De Anda compró a su pariente los derechos para adaptar Los cristeros; el rodaje de la película dio comienzo en los primeros días de julio de 1946. Ya con el título con que actualmente se le conoce, la cinta se estrenó el 19 de diciembre de 1947 en el cine Savoy de la capital mexicana, donde se mantuvo por más de cuatro semanas. Sucedió en Jalisco o Los cristeros fue pues, una obra fílmica que para su época resultó bastante taquillera. La producción de este filme permite suponer cierto relajamiento de la censura cinematográfica oficial que, desde el fin del conflicto religioso, no había permitido ni la menor alusión a la lucha que enfrentó oprobiosamente a los sectores católicos contra el gobierno posrevolucionario. (9) Pero la distensión de la censura sólo fue posible gracias a que la película de De Anda finalmente asumió una perspectiva favorable a la tan llevada y traída "unidad nacional" pregonada por Avila Camacho. Sin embargo, habrá que advertir que más por incapacidad que por temor a las disposiciones oficiales, De Anda sólo tomó de la novela de su primo algunos elementos y ciertos personajes para realizar una cinta inocua y por lo tanto ajena a la ferocidad demoledoramente crítica y a la denuncia contra los guías eclesiásticos (reaccionarios hasta la médula y promotores de la "danza macabra" en Los Altos de Jalisco), elementos que daban fuerza y coherencia al texto literario en que se basaba. El realizador prefirió deslizarse por rumbos menos cáusticos que los sugeridos por la narración. De esta forma, quedó una obra ciertamente convencional a pesar de los inquietantes temas que a cada momento surgían en ella. De Anda no supo o no pudo aprovechar en toda su contundencia una oportunidad que ya no habrá de repetirse por mucho tiempo.

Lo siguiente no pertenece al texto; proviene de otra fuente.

Butanoate metabolism in Lactiplantibacillus plantarum
Subsystem of Lactobacillus plantarum strain NAB1 (Tjmoutinho/Lactobacillus), a genome-scale metabolic model of Lactiplantibacillus plantarum. It holds 3 reactions and 2 genes.
The model file names no subsystems; reactions are grouped by the subsystem or pathway that their identifiers have in BiGG, VMH, KEGG or MetaCyc.

- NAD + BDOH ⇌ NADH + H+ + ACTN in the cytosol. (R,R)-Butane-2,3-diol:NAD+ oxidoreductase (EC 1.1.1.4), encoded by 1590_._226_._peg_._974.
- ACTN ⇌ (S)-Acetoin in the cytosol. (R)-Acetoin racemase (EC 5.1.2.4), encoded by 1590_._226_._peg_._1556.
- NAD + ACTN ⇌ NADH + H+ + DTYL in the cytosol. Acetoin:NAD+ oxidoreductase (EC 1.1.1.-, 1.1.1.304, 1.1.1.5), encoded by 1590_._226_._peg_._974.
A KEGG organism pathway
Organism: Arcanobacterium hippocoleae (Prokaryotes > Bacteria > Actinomycetota > Arcanobacterium)
Only part of this genome's gene assignments is listed here.

## Reaction sequence 1
(1) IMP => Xanthosine 5'-phosphate. IMP + NAD+ + H2O <=> Xanthosine 5'-phosphate + NADH + H+ (R01130, EC 1.1.1.205). Catalysed by IMP dehydrogenase: guaB (RQN30_03925).
(2) Xanthosine 5'-phosphate => GMP. ATP + Xanthosine 5'-phosphate + Ammonia <=> AMP + Diphosphate + GMP (R01230, EC 6.3.5.2). Catalysed by GMP synthase (glutamine-hydrolysing): guaA (RQN30_03835). Alternatively: ATP + Xanthosine 5'-phosphate + L-Glutamine + H2O <=> AMP + Diphosphate + GMP + L-Glutamate (R01231, EC 6.3.5.2). Catalysed by GMP synthase (glutamine-hydrolysing): guaA.
(3) GMP <=> GDP. ATP + GMP <=> ADP + GDP (R00332, EC 2.7.4.8). Catalysed by guanylate kinase: gmk (RQN30_01190).
(4) GDP <=> GTP. ATP + GDP <=> ADP + GTP (R00330, EC 2.7.4.6). Catalysed by nucleoside-diphosphate kinase: ndk (RQN30_11420).

## Reaction sequence 2
(1) ADP => dADP. Reaction R02017. No gene of this genome is placed on this step.
(2) dADP <=> dATP. ATP + dADP <=> ADP + dATP (R01137, EC 2.7.4.6). Catalysed by nucleoside-diphosphate kinase: ndk.
(3) New starting compound: GDP => dGDP. Reaction R02019. No gene of this genome is placed on this step.
(4) dGDP <=> dGTP. ATP + dGDP <=> ADP + dGTP (R01857, EC 2.7.4.6). Catalysed by nucleoside-diphosphate kinase: ndk.
(5) New starting compound: CDP => dCDP. Reaction R02024. No gene of this genome is placed on this step.
(6) dCDP <=> dCTP. ATP + dCDP <=> ADP + dCTP (R02326, EC 2.7.4.6). Catalysed by nucleoside-diphosphate kinase: ndk.
(7) New starting compound: UDP <=> dUDP. Reaction R02018. No gene of this genome is placed on this step.
(8) dUDP <=> dUTP. ATP + dUDP <=> ADP + dUTP (R02331, EC 2.7.4.6). Catalysed by nucleoside-diphosphate kinase: ndk.

## Further reactions
- dTMP => dTDP. ATP + dTMP <=> ADP + dTDP (R02094, EC 2.7.4.9). Catalysed by dTMP kinase: tmk (RQN30_06845).
- dTDP <=> dTTP. ATP + dTDP <=> ADP + dTTP (R02093, EC 2.7.4.6). Catalysed by nucleoside-diphosphate kinase: ndk.
- Inosine <=> Hypoxanthine. Inosine + Orthophosphate <=> Hypoxanthine + alpha-D-Ribose 1-phosphate (R01863, EC 2.4.2.1). Catalysed by purine-nucleoside phosphorylase: deoD (RQN30_02055).
- ADP <=> ATP. ATP + NDP <=> ADP + Nucleoside triphosphate (R00331, EC 2.7.4.6). Catalysed by nucleoside-diphosphate kinase: ndk.
- UDP <=> UTP. ATP + UDP <=> ADP + UTP (R00156, EC 2.7.4.6). Catalysed by nucleoside-diphosphate kinase: ndk.
- CTP <=> CDP. ATP + CDP <=> ADP + CTP (R00570, EC 2.7.4.6). Catalysed by nucleoside-diphosphate kinase: ndk.
- Guanosine <=> Guanine. Guanosine + Orthophosphate <=> Guanine + alpha-D-Ribose 1-phosphate (R02147, EC 2.4.2.1). Catalysed by purine-nucleoside phosphorylase: deoD.
- Hypoxanthine => IMP. IMP + Diphosphate <=> Hypoxanthine + 5-Phospho-alpha-D-ribose 1-diphosphate (R01132, EC 2.4.2.8). Catalysed by hypoxanthine phosphoribosyltransferase: hpt (RQN30_09275).
- dGTP => Deoxyguanosine. dGTP + H2O <=> Deoxyguanosine + Triphosphate (R01856, EC 3.1.5.1). Catalysed by dGTPase: RQN30_02420.
- Deoxyguanosine <=> Guanine. Deoxyguanosine + Orthophosphate <=> Guanine + 2-Deoxy-D-ribose 1-phosphate (R01969, EC 2.4.2.1). Catalysed by purine-nucleoside phosphorylase: deoD.
- Guanine => GMP. GMP + Diphosphate <=> Guanine + 5-Phospho-alpha-D-ribose 1-diphosphate (R01229, EC 2.4.2.8). Catalysed by hypoxanthine phosphoribosyltransferase: hpt.
- dGMP <=> dGDP. ATP + dGMP <=> ADP + dGDP (R02090, EC 2.7.4.8). Catalysed by guanylate kinase: gmk.
- Uracil => UMP. UMP + Diphosphate <=> Uracil + 5-Phospho-alpha-D-ribose 1-diphosphate (R00966, EC 2.4.2.9). Catalysed by uracil phosphoribosyltransferase: upp (RQN30_08115).
- Uridine => UMP. ATP + Uridine <=> ADP + UMP (R00964, EC 2.7.1.48). Catalysed by uridine kinase: udk (RQN30_04325).
- Uridine => UMP. GTP + Uridine <=> GDP + UMP (R00968, EC 2.7.1.48). Catalysed by uridine kinase: udk.
- Cytidine => CMP. ATP + Cytidine <=> ADP + CMP (R00513, EC 2.7.1.48). Catalysed by uridine kinase: udk.
- Cytidine => CMP. GTP + Cytidine <=> GDP + CMP (R00517, EC 2.7.1.48). Catalysed by uridine kinase: udk.
- dUMP => dUDP. ATP + dUMP <=> ADP + dUDP (R02098, EC 2.7.4.9). Catalysed by dTMP kinase: tmk.
- dCTP => dUTP. dCTP + H2O <=> dUTP + Ammonia (R02325, EC 3.5.4.13). Catalysed by dCTP deaminase: dcd (RQN30_05870).
- dTTP => dTMP. dTTP + H2O <=> dTMP + Diphosphate (R11323, EC 3.6.1.-). Catalysed by nucleoside triphosphate pyrophosphatase: RQN30_04935.
- Adenosine <=> Adenine. Adenosine + Orthophosphate <=> Adenine + alpha-D-Ribose 1-phosphate (R01561, EC 2.4.2.1). Catalysed by purine-nucleoside phosphorylase: deoD.
- Xanthine => Xanthosine 5'-phosphate. Xanthosine 5'-phosphate + Diphosphate <=> Xanthine + 5-Phospho-alpha-D-ribose 1-diphosphate (R02142, EC 2.4.2.8). Catalysed by hypoxanthine phosphoribosyltransferase: hpt.
- Xanthosine <=> Xanthine. Xanthosine + Orthophosphate <=> Xanthine + alpha-D-Ribose 1-phosphate (R02297, EC 2.4.2.1). Catalysed by purine-nucleoside phosphorylase: deoD.
- ATP => dATP. ATP + Formate <=> dATP + CO2 + H2O (R11634, EC 1.1.98.6). Catalysed by ribonucleoside-triphosphate reductase (formate): nrdD (RQN30_07225).
- GTP => dGTP. GTP + Formate <=> dGTP + CO2 + H2O (R11633, EC 1.1.98.6). Catalysed by ribonucleoside-triphosphate reductase (formate): nrdD.
- UTP => UMP. UTP + H2O <=> UMP + Diphosphate (R00662, EC 3.6.1.-). Catalysed by nucleoside triphosphate pyrophosphatase: RQN30_04935.
- UTP => dUTP. UTP + Formate <=> dUTP + CO2 + H2O (R11635, EC 1.1.98.6). Catalysed by ribonucleoside-triphosphate reductase (formate): nrdD.
- CTP => CMP. CTP + H2O <=> CMP + Diphosphate (R00515, EC 3.6.1.-). Catalysed by nucleoside triphosphate pyrophosphatase: RQN30_04935.
- CTP => dCTP. CTP + Formate <=> dCTP + CO2 + H2O (R11636, EC 1.1.98.6). Catalysed by ribonucleoside-triphosphate reductase (formate): nrdD.
- dIDP <=> dITP. ATP + dIDP <=> ADP + dITP (R03530, EC 2.7.4.6). Catalysed by nucleoside-diphosphate kinase: ndk.
- Deoxyinosine <=> Hypoxanthine. Deoxyinosine + Orthophosphate <=> Hypoxanthine + 2-Deoxy-D-ribose 1-phosphate (R02748, EC 2.4.2.1). Catalysed by purine-nucleoside phosphorylase: deoD.
- IDP <=> ITP. ATP + IDP <=> ADP + ITP (R00722, EC 2.7.4.6). Catalysed by nucleoside-diphosphate kinase: ndk.
- Deoxyadenosine <=> Adenine. Deoxyadenosine + Orthophosphate <=> Adenine + 2-Deoxy-D-ribose 1-phosphate (R02557, EC 2.4.2.1). Catalysed by purine-nucleoside phosphorylase: deoD.

Name of this pathway: Nucleotide metabolism - Arcanobacterium hippocoleae
KEGG pathway ahx01232
Class: Pathway map

## Modules complete in this genome
- Guanine ribonucleotide biosynthesis, IMP => GDP,GTP (M00050)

Canceladas de antemano sus opciones críticas o rigurosamente épicas, la película deja abierta la vía para un análisis de situaciones y personajes, muy propio para encarar cualquier melodrama basado en textos o referencias literarias. Las primeras imágenes hacían explícito un contenido casi religioso: tomas sobre un cielo de atardecer un tanto nebuloso y, desde ahí, un impecable tilt-down que culminaba en el full-shot de un paisaje bucólico, típico de cualquier drama ranchero. Después de largas escenas de rezos aparcera el cuadro familiar en el que ya se esbozaban los prototipos y caracteres. Desde ese momento, la abuela doña Engracia (la infaltable Sara García), delata su fanatismo, su intolerancia y su autoritarismo feroz. Consecuente con los rasgos defectuosos del carácter del personaje, De Anda la presenta como una anciana renga y furibunda hasta la caricatura. Atentando contra su propio mito de "cabecita blanca institucional", doña Engracia-García es capaz de calificar a su nieto, el liberal Felipe, de "Judas"; de amenazarlo con una escopeta, de expulsado del seno familiar e incluso de pretender matado después de haber rezado un Padrenuestro como ultimátum irónico; o incluso de espetarle que si en algún momento llega a enfrentarse con el rebelde Policarpo, su hermano, "¡Ojalá seas tú el que muera!". Tal intransigencia es resultado de una religiosidad e ignorancia que la llevan a suponer que un avión que arroja desde lo alto propaganda gubernamental es una "máquina del demonio", a la que conjura con velas "sagradas" y campanitas. Más allá de la viejita gruñona de Los tres García (Ismael Rodríguez, 1946), doña Engracia se complace en toda clase de gestos autoritarios: obliga a sus familiares a descalzarse para cumplir estoicamente con la manda de una peregrinación, y ordena a sus mozos que se coloquen nopales espinosos en el pecho y la espalda para que les sea perdonada la lujuria. De más está decir que al final la abuela cambia radicalmente su actitud y, en aras de la conciliación familiar, acepta sus errores y defectos. Sin esa elemental forma de happy ending el cineasta hubiera logrado, con todo, una forma de desmitificación de la figura materna, adelantada en muchos años a las fallidas pretensiones de Luis Alcoriza en Mecánica nacional (1970), donde la propia Sara García se veía transformada en una abuelita picardienta, glotona y manipuladora sentimental.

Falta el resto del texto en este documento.